(INPUT DATA Opens)
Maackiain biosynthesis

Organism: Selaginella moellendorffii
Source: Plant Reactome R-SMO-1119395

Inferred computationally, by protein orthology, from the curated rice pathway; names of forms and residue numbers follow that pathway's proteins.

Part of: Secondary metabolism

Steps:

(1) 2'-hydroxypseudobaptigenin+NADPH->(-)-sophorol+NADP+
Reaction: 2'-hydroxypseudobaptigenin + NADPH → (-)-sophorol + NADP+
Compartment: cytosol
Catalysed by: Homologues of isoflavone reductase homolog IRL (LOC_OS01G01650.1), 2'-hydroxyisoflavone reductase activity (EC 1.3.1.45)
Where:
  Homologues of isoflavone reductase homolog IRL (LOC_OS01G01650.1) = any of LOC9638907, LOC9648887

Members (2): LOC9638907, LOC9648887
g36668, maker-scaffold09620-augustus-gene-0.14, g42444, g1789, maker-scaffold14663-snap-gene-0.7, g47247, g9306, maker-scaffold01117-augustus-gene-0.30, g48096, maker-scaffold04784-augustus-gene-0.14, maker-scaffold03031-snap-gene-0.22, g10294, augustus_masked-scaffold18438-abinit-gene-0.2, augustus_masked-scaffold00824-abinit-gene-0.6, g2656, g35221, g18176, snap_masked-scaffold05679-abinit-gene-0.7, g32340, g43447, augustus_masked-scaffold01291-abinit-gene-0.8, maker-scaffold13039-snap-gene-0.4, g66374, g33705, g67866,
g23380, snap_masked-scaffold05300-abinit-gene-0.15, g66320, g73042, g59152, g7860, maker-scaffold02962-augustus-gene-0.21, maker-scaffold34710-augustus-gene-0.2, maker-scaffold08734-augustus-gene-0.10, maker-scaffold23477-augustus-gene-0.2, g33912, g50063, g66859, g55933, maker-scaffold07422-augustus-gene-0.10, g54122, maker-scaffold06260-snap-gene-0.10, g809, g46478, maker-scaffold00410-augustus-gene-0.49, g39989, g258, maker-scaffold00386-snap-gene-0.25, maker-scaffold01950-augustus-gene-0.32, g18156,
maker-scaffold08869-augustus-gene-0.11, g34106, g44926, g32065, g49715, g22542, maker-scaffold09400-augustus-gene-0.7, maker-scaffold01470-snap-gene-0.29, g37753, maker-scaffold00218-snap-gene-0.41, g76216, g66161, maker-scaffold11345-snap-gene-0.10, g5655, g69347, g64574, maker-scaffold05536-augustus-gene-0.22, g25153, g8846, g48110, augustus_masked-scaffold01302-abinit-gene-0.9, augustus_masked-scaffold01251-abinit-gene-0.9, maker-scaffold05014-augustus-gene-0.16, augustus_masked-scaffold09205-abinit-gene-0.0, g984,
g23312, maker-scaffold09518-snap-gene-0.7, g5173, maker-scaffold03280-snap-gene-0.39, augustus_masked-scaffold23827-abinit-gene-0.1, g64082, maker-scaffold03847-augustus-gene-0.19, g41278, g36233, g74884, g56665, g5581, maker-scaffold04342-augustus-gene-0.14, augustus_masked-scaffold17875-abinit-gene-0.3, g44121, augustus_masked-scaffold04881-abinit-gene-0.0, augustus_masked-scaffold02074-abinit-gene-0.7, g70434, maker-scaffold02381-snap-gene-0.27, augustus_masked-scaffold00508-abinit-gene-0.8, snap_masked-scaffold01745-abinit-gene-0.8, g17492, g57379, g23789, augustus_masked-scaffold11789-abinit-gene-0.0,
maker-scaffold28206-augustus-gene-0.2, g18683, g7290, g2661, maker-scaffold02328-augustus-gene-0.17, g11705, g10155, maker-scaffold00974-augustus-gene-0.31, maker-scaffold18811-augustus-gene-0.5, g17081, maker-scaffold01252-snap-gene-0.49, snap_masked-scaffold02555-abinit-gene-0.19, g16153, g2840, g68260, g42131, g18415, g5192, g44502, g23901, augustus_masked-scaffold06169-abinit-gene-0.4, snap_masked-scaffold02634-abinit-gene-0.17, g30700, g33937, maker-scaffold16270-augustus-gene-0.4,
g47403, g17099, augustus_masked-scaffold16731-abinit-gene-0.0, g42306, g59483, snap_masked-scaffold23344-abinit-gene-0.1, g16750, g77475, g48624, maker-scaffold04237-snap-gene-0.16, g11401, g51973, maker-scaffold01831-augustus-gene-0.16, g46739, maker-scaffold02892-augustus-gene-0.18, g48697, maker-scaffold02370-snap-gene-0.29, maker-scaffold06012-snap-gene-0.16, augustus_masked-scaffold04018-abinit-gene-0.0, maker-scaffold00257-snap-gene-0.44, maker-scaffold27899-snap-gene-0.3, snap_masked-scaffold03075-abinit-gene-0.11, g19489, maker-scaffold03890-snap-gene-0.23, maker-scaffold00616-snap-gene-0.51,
(INPUT DATA Closes)
** REQUIREMENT **
Taking the entries above, print exactly the lines starting at the line with "Catalysed by: Homologues" and ending at the line with "Members (2): LOC9638907, LOC9648887", both included.

** RESULT BELOW **
Catalysed by: Homologues of isoflavone reductase homolog IRL (LOC_OS01G01650.1), 2'-hydroxyisoflavone reductase activity (EC 1.3.1.45)
Where:
  Homologues of isoflavone reductase homolog IRL (LOC_OS01G01650.1) = any of LOC9638907, LOC9648887

Members (2): LOC9638907, LOC9648887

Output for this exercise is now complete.